Synthesis of 1,4-diazabicyclo[2.2.2]octane and pyridinium based cationic polymers via ROMP technique and examination of their antibacterial activity and cytotoxicity

This paper focuses on the synthesis of cationic antibacterial polymers that could be a potential source for new-generation antibiotics with well-defined architecture derived from the Ring Opening Metathesis Polymerization (ROMP) technique. Mono- and double-charge bearing quaternary groups have been used to synthesize cationic homopolymers (MWs: 3000 and 10,000 g/mole) and their copolymers (MWs: 5000 g/mole).

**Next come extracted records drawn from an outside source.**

Protoporphyrin-IX biosynthesis in Halomonas fontilapidosi

Class: Porphyrin-containing compound metabolism. Proteins placed by automatic annotation (unreviewed entries).

Sub-pathway: 5-aminolevulinate from L-glutamyl-tRNA(Glu)
Step 1 of 2: glutamyl-tRNA reductase (EC 1.2.1.70). Genes: hemA (FHR95_001112, A0A7W5DJ50)
  (S)-4-amino-5-oxopentanoate + tRNA(Glu) + NADP(+) = L-glutamyl-tRNA(Glu) + NADPH + H(+) [RHEA:12344]
Step 2 of 2: glutamate-1-semialdehyde 2,1-aminomutase (EC 5.4.3.8). Genes: hemL (FHR95_002129, A0A7W5DKG4)
  (S)-4-amino-5-oxopentanoate = 5-aminolevulinate [RHEA:14265]

Sub-pathway: coproporphyrinogen-III from 5-aminolevulinate
Step 1 of 4: porphobilinogen synthase (EC 4.2.1.24). Genes: FHR95_001377 (A0A7W5DKG9)
  2 5-aminolevulinate = porphobilinogen + 2 H2O + H(+) [RHEA:24064]
Step 2 of 4: hydroxymethylbilane synthase (EC 2.5.1.61). Genes: hemC (FHR95_001988, A0A7W5GZ83)
  4 porphobilinogen + H2O = hydroxymethylbilane + 4 NH4(+) [RHEA:13185]
Step 3 of 4: uroporphyrinogen-III synthase (EC 4.2.1.75). Genes: FHR95_001987 (A0A7W5GZC6)
  hydroxymethylbilane = uroporphyrinogen III + H2O [RHEA:18965]
Step 4 of 4: uroporphyrinogen decarboxylase (EC 4.1.1.37). Genes: hemE (FHR95_002047, A0A7W5GZE5)
  uroporphyrinogen III + 4 H(+) = coproporphyrinogen III + 4 CO2 [RHEA:19865]

Sub-pathway: protoporphyrinogen-IX from coproporphyrinogen-III (AdoMet route)
Step 1 of 1: coproporphyrinogen dehydrogenase (EC 1.3.98.3). Genes: FHR95_001557 (A0A7W5DJD9), FHR95_001915 (A0A7W5GZB0)
  coproporphyrinogen III + 2 S-adenosyl-L-methionine = protoporphyrinogen IX + 2 5'-deoxyadenosine + 2 L-methionine + 2 CO2 [RHEA:15425]

Sub-pathway: protoporphyrinogen-IX from coproporphyrinogen-III (O2 route)
Step 1 of 1: coproporphyrinogen oxidase (EC 1.3.3.3). Genes: hemF (FHR95_002415, A0A7W5DKZ6)
  coproporphyrinogen III + O2 + 2 H(+) = protoporphyrinogen IX + 2 CO2 + 2 H2O [RHEA:18257]

Sub-pathway: protoporphyrin-IX from protoporphyrinogen-IX
Step 1 of 1. Genes: FHR95_002131 (A0A7W5DLU4)
  protoporphyrinogen IX + 3 A = protoporphyrin IX + 3 AH2 [RHEA:62000]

Hemolytic concentration (HC50, >= 1000 mu g/mL) and MTS assay results showed that the polymers are non-toxic. It has been observed that the double-charge bearing polymers have the highest antimicrobial activity (S. aureus= 8 mu g/mL) and a high selectivity against S. aureus (>250). Percent killing efficiencies were tested on a glass surface where moderate killing efficiency was observed in the range of 40-80% in 5 min. Cationic charge density and zeta potential studies were used to investigate the mechanisms of antimicrobial efficiency of the polymers in a solution during the action against S. aureus to understand structure-activity relationships. Scanning electron microscopy (SEM) was also conducted for the bacterial morphology assay.